What to produce
In the records below, find every line with the word "Column" and copy it.
══════
Paper: PMC9121553 (part 6 of 6)
Gene lists read by software from the paper's tables and supplementary files (Rummagene). Names were converted to human gene symbols, whatever the organism studied; row order is not kept.

Column: 12993_2022_191_MOESM1_ESM.xlsx-Sheet5-Unnamed_3
Caption: Genes whose expression pattern correlated with DCX, COMT, and FMR**1**  Additional file 1: Workbook S1. DCX, COMT, and FMR1 hippocampal gene correlates
Genes (580): ABCD2, ABCE1, ABI2, ACBD3, ACSM3, ACTR2, ADK, AFF4, AGGF1, AGL, AHCTF1, ALG11, AMMECR1, ANGEL2, ANKRD13C, ANP32E, AP4E1, AP5M1, API5, APPBP2, APPL1, ARFIP1, ARHGAP12, ARHGAP5, ARID4A, ARID4B, ARK2N, ARL14EP, ARL5A, ARL5B, ARMC1, ARMH4, ARPP19, ARSK, ASAP1, ASAP2, ATE1, ATF1, ATL2, ATM, ATP11B, ATP13A3, ATRX, AZI2, BACH1, BAG4, BCAT1, BCLAF1, BLM, BLTP3A, BLTP3B, BMPR2, BMS1, BNIP3L, BPNT2, BRD7, BROX, BRWD1, BRWD3, BZW1, C11orf58, C1orf21, C2CD5, C2orf69, C3orf38, C5orf24, CAAP1, CAB39, CACUL1, CALU, CANX, CAP1, CARF, CARNMT1, CASP8AP2, CBLL1, CBR4, CCDC117, CCDC43, CCDC88A, CDC27, CDC40, CDC42SE2, CDC5L, CDC73, CDKL3, CEBPZ, CENPC, CEP20, CEP350, CEP57L1, CEP76, CEP97, CHCHD7, CHD9, CHMP1B, CHMP3, CHUK, CKAP2, CLDN12, CLINT1, CLSPN, CLVS2, CNOT4, CNOT7, COA1, COG6, COMMD10, COPB2, CPSF2, CRBN, CREB1, CRNKL1, CUL3, CUL4B, CUL5, CWC22, CYB5R4, DARS2, DBT, DCK, DCPH1, DDHD1, DDX1, DDX10, DDX18, DENND4A, DENND5B, DHX36, DIAPH3, DLAT, DLD, DMXL1, DNAJA2, DNAJC10, DNAJC24, DNTTIP2, DPY19L3, DPY19L4, DR1, DTWD1, DUS4L, E2F3, EAF1, ECD, EEA1, EHBP1, EID1, EIF1AX, EIF2AK4, EIF2S1, EIF3A, EML5, ENAH, ENTPD1, ERCC6L2, ERGIC2, ESCO1, ESF1, ETNK1, ETV3, EXOC5, FAM217B, FAM91A1, FBXL3, FBXO11, FCHO2, FGFR1OP2, FIP1L1, FMR1, FNDC3A, FNIP1, FPGT, FRS2, FSTL5, GABPA, GATC, GCFC2, GFM1, GLCCI1, GLIPR1, GLO1, GMCL1, GMCL2, GOLGA5, GOLPH3, GOPC, GORAB, GOSR1, GPATCH11, GPATCH2, GPBP1, GTF2A1, GTF2I, GTPBP10, GUF1, GULP1, GXYLT1, H2AZ2, HACE1, HBS1L, HCCS, HDAC9, HEATR1, HELZ, HERC4, HNRNPA3, HNRNPH2, HNRNPLL, HOOK3, HS6ST2, HSPA13, HSPA9, HTATSF1, IARS2, IBTK, IDE, IFT80, IKZF5, IMMT, IMPACT, INSIG2, INTS2, INTS6, IPMK, IPO11, IPO7, IPO8, ITCH, ITGB8, JAK2, KANSL1L, KATNAL1, KCTD3, KDM7A, KIAA1143, KIAA1586, KIF21A, KIF5B, KIFBP, KIN, KITLG, KLF3, KLHL15, KMO, KPNA4, KRIT1, KRR1, KYAT3, L2HGDH, LARP1B, LARP4, LEMD3, LIN54, LNPK, LRBA, LRP6, LRRC40, LRRC58, LRRCC1, LTN1, LYSMD3, MACIR, MAGI3, MANEA, MAP4K3, MAT2B, MBIP, MED13, MED4, MIA3, MIB1, MIER1, MIMS1, MINDY2, MIS18BP1, MKLN1, MMUT, MOB1A, MOB1B, MORC3, MRE11, MRPL19, MRPL35, MSANTD4, MSH3, MTDH, MTIF2, MTMR6, MTREX, MTX3, MYEF2, MYO1B, NAA50, NAF1, NARS1, NBN, NBR1, NCK1, NF1, NIPBL, NKRF, NOC3L, NPAT, NUCKS1, NUDT12, NUDT15, NUDT21, NUFIP1, NUFIP2, NUP58, OPA1, OSBP, OSBPL8, OTUD4, OTUD6B, PAIP2, PALS1, PAPOLA, PAQR3, PARP1, PARP11, PCM1, PCMTD1, PCNP, PCNX1, PDE12, PDGFD, PDS5B, PDZD8, PFN2, PGGT1B, PGRMC2, PHF10, PHF3, PHKB, PIK3C2A, PIK3C3, PIK3CA, PIK3R4, PIKFYVE, PITPNB, PKN2, PLAA, PM20D2, PNRC2, POLI, POLK, PPHLN1, PPIG, PPIL4, PPM1A, PPM1B, PPM1L, PPP1CB, PPP1CC, PPP1R12A, PPP2CA, PPP2R2A, PPP4R2, PPP4R3B, PPP6C, PPP6R3, PRKAA1, PRKAA2, PRKCI, PRMT3, PRP4K, PRPF18, PRPF38A, PSIP1, PTPN4, PUM2, QSER1, RAB3GAP2, RAB8B, RABL3, RAD21, RALGAPB, RANBP2, RANBP9, RAP2A, RAP2C, RAVER2, RB1, RB1CC1, RBBP5, RBBP8, RBM18, RBM26, RBM27, RCBTB1, RCN2, RDX, RFC1, RHOT1, RIF1, RLIM, RMND5A, RO60, ROCK1, ROCK2, RPAP3, RPE, RPRD1A, RPS6KA3, RPS6KA5, RPS6KB1, RRP15, RSF1, SACM1L, SACS, SATB1, SBNO1, SCAF11, SCRN1, SCRN3, SEC22B, SEC23IP, SEC63, SEL1L, SENP2, SENP6, SENP7, SESN3, SETX, SGCB, SHPRH, SIKE1, SIPA1L2, SKIL, SLC10A7, SLC24A5, SLC25A24, SLC25A40, SLC30A9, SLC33A1, SLC39A10, SLMAP, SLU7, SMARCA5, SMC2, SMCHD1, SMIM15, SMNDC1, SNAPC3, SNRNP27, SNX13, SNX16, SOCS4, SP3, SPDYA, SPOPL, SPTLC1, SPTY2D1, SRFBP1, SRSF10, STAG2, STAM, STAM2, STK38L, STRN3, SUCO, SUGT1, SUZ12, SYNCRIP, TAF1B, TAF9B, TAOK1, TASOR, TAX1BP1, TBC1D15, TBC1D23, TBCEL, TBL1XR1, TCAIM, TDP2, TERF1, TET2, TFCP2, THAP5, THUMPD1, TIAL1, TIMM21, TM9SF3, TMED5, TMEM106B, TMEM135, TMEM170B, TMEM242, TMEM263, TMEM33, TMEM65, TMF1, TMTC3, TMX3, TOGARAM1, TOP1, TOX, TPP2, TRAPPC13, TRAPPC8, TRIM23, TRIM33, TRIP11, TRIP12, TRNT1, TSLIG3B, TSN, TSNAX, TTC21B, TTC33, TUBGCP3, TUT7, TWSG1, TXNDC16, TYW5, UBA2, UBE2W, UBE3A, UBR1, UBR3, UBR7, UBXN4, UCHL5, UEVLD, UFL1, URI1, USO1, USP16, USP33, USP38, USP47, USP8, USP9X, UTP11, UTP14C, UTP23, VCPIP1, VPS26A, VPS37A, VWA8, WAC, WAPL, WASHC4, WASHC5, WBP11, WBP4, WDFY1, WDR26, WRN, XPO4, XPOT, XRN1, YAF2, YES1, YME1L1, YTHDF3, ZBTB11, ZBTB44, ZC3H12C, ZC3H14, ZDBF2, ZDHHC15, ZDHHC21, ZEB1, ZFP91, ZFR, ZIM2, ZNF106, ZNF227, ZNF507, ZNF615, ZNF644, ZNF654, ZNF680, ZNF721, ZNF770, ZNF800, ZRANB2

Column: 12993_2022_191_MOESM1_ESM.xlsx-Sheet6-Unnamed_1
Caption: Genes whose expression pattern correlated with DCX, COMT, and FMR**1**  Additional file 1: Workbook S1. DCX, COMT, and FMR1 hippocampal gene correlates
Genes (173): A1BG, ACAP1, ACAP3, ACCS, ADAM33, ADAMTS14, AK1, ARFRP1, ARHGAP8, ARSA, ASIC3, ATAD3B, ATG9B, ATOX1, B3GALT4, BEST4, BNIPL, BOK, BRICD5, BTBD18, C19orf25, C1QTNF9, C20orf204, CALML6, CATSPERG, CBY3, CCDC154, CCDC24, CCR10, CDC42EP2, CDK2AP2, CERS1, CERS4, CES4A, CFAP100, CFAP157, CFAP73, CLCF1, CRIP3, CROCC2, D2HGDH, DCST2, DNAAF1, DNASE1L2, DRC12, DVL1, EHBP1L1, ELMO3, ENTPD8, EXD3, FAM167B, FAM3A, FBF1, FBXL8, FCSK, FITM1, FSTL3, FTCD, FUT2, GAMT, GAS6, GBGT1, GDF1, GLI4, GOLGA8N, GPR137, GPR35, HAGHL, HIP1R, HLA-DQB2, HSF4, HSPB2, IGFBP6, INAFM1, INSL5, ITGB1BP2, IZUMO4, JAG2, JMJD7, JMJD7-PLA2G4B, KANK3, KIF19, KLHL40, KRTAP5-7, LIME1, LYG2, MAFK, MAGEC3, MAMDC4, MAPK11, MAPK15, MIB2, MICALL2, MMP24OS, MOB2, MOK, MX2, MZF1, NANOS3, NAPSA, NDUFS7, NEIL1, NIBAN3, NME3, NOXA1, NPFF, NPIPA2, NRG2, ODAD1, P2RY11, PACS2, PALM, PARP10, PAXX, PCSK4, PDIA2, PHLDA3, PIGQ, PLA2G4B, PODNL1, POLR2I, PPP1R16A, PRR5-ARHGAP8, PRSS55, PRX, PTDSS2, PTRH1, REEP6, RELB, RFNG, RING1, S100A2, SCAMP4, SCNN1D, SH2D6, SIGIRR, SLC12A9, SLC16A8, SLC22A5, SLC25A41, SLC27A1, SLC49A3, SMPD2, SPAG8, SPDYE5, SPHK2, SPSB2, STAB2, STKLD1, TBC1D10C, TBKBP1, TEKT4, TMEM150A, TMEM191C, TMEM238, TMEM259, TPRN, TRIM47, TRMT61A, TSGA10IP, TYMP, UPP1, UTF1, VMAC, VMO1, VSIG8, VTN, WASHC1, WDR13, WDR86, WTIP, ZFTRAF1, ZGPAT

Column: 12993_2022_191_MOESM1_ESM.xlsx-Sheet6-Unnamed_3
Caption: Genes whose expression pattern correlated with DCX, COMT, and FMR**1**  Additional file 1: Workbook S1. DCX, COMT, and FMR1 hippocampal gene correlates
Genes (173): A1BG, ACAP1, ACAP3, ACCS, ADAM33, ADAMTS14, AK1, ARFRP1, ARHGAP8, ARSA, ASIC3, ATAD3B, ATG9B, ATOX1, B3GALT4, BEST4, BNIPL, BOK, BRICD5, BTBD18, C19orf25, C1QTNF9, C20orf204, CALML6, CATSPERG, CBY3, CCDC154, CCDC24, CCR10, CDC42EP2, CDK2AP2, CERS1, CERS4, CES4A, CFAP100, CFAP157, CFAP73, CLCF1, CRIP3, D2HGDH, DCST2, DNAAF1, DNASE1L2, DRC12, DVL1, EHBP1L1, ELMO3, ENTPD8, EXD3, FAM167B, FAM3A, FBF1, FBXL8, FCSK, FITM1, FSTL3, FTCD, FUT2, GAMT, GAS6, GBGT1, GDF1, GLI4, GPR137, GPR35, HAGHL, HIP1R, HLA-DQB2, HSF4, HSPB2, IGFBP6, INAFM1, INSL5, ITGB1BP2, IZUMO4, JAG2, JMJD7, JMJD7-PLA2G4B, KANK3, KIF19, KLHL40, KLK14, KRTAP5-7, LENG9, LIME1, LYG2, MAFK, MAGEC3, MAMDC4, MAPK11, MAPK15, MIB2, MICALL2, MOB2, MOK, MX2, MZF1, NANOS3, NAPSA, NDUFS7, NEIL1, NIBAN3, NME3, NOXA1, NPFF, NRG2, ODAD1, P2RY11, PACS2, PALM, PARP10, PAXX, PCSK4, PDIA2, PHLDA3, PIGQ, PLA2G4B, PODNL1, POLR2I, PPP1R16A, PRR5, PRR5-ARHGAP8, PRSS55, PRX, PTDSS2, PTRH1, REEP6, RELB, RFNG, RING1, S100A2, SCAMP4, SCNN1D, SEBOX, SH2D6, SIGIRR, SLC12A9, SLC16A8, SLC22A5, SLC25A41, SLC27A1, SLC49A3, SMPD2, SPAG8, SPHK2, SPSB2, STAB2, STKLD1, TBC1D10C, TBKBP1, TEKT4, TMEM150A, TMEM191C, TMEM238, TMEM259, TPRN, TRIM47, TRMT61A, TSGA10IP, TYMP, UPP1, UTF1, VMAC, VMO1, VSIG8, VTN, WASHC1, WDR13, WDR86, WTIP, ZFAND2B, ZFTRAF1, ZGPAT

Column: 12993_2022_191_MOESM3_ESM.xlsx-Sheet1-Workbook_3_DCX_COMT_and_FMR1_PPI_Network; 12993_2022_191_MOESM3_ESM.xlsx-Sheet1-Unnamed_1
Caption: indicates that the individual PPI networks for these genes connect (Fig. 1, Additional file **3**)  Additional file 3: Workbook S3. DCX, COMT, and FMRP protein–protein interaction network
Genes (137): ABI1, ABI2, ANAPC1, ANAPC10, ANAPC11, ANAPC2, ANAPC4, ANAPC5, ANAPC7, AZI2, BRK1, CALCOCO2, CAMSAP1, CCNB1, CDC16, CDC23, CDC26, CDC27, CDC5L, COMT, CPAP, CYFIP1, CYFIP2, DCLK1, DCX, EIF1AX, EIF5A, FGF1, FGF2, FMR1, FXR1, FXR2, FZR1, GABPB1, IKBKE, IPO13, KBTBD2, KIF1A, KPNB1, LRTOMT, MAPRE3, MAPT, NCK1, NCK2, NCKAP1, NCKAP1L, NDC80, NEK2, NFASC, NMNAT3, NRCAM, NUCLEOLIN, NUF2, NUFIP1, NUTF2, PEDS1-UBE2V1, PLK1, PPA1, PPA2, PPP1R9B, PRC1, PTTG1, RAN, RANBP10, RANBP2, RANBP9, RANGAP1, RCC1, RIN1, RPL11, RPL12, RPL13A, RPL15, RPL17, RPL18A, RPL19, RPL21, RPL23, RPL27, RPL32, RPL36A, RPL37A, RPL39, RPL8, RPS15, RPS15A, RPS16, RPS17, RPS18, RPS21, RPS23, RPS25, RPS26, RPS27, RPS28, RPS3A, RPS5, RPS7, RPS8, RPS9, S100B, SERBP1, STMN4, STUB1, TBK1, TBKBP1, TDRD3, TNPO3, TP53, TRIM33, TUBA1A, TUBA1B, TUBA1C, TUBA3C, TUBA3D, TUBA3E, TUBA4A, TUBA8, TUBAL3, TUBB, TUBB1, TUBB2A, TUBB2B, TUBB3, TUBB4A, TUBB4B, TUBB6, TUBB8, TUBB8B, UBA52, UBE2N, UBE2S, USP9X, WASF1, WASF2, XPO1, XPO5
══════
Answer section
Column: 12993_2022_191_MOESM1_ESM.xlsx-Sheet5-Unnamed_3
Column: 12993_2022_191_MOESM1_ESM.xlsx-Sheet6-Unnamed_1
Column: 12993_2022_191_MOESM1_ESM.xlsx-Sheet6-Unnamed_3
Column: 12993_2022_191_MOESM3_ESM.xlsx-Sheet1-Workbook_3_DCX_COMT_and_FMR1_PPI_Network; 12993_2022_191_MOESM3_ESM.xlsx-Sheet1-Unnamed_1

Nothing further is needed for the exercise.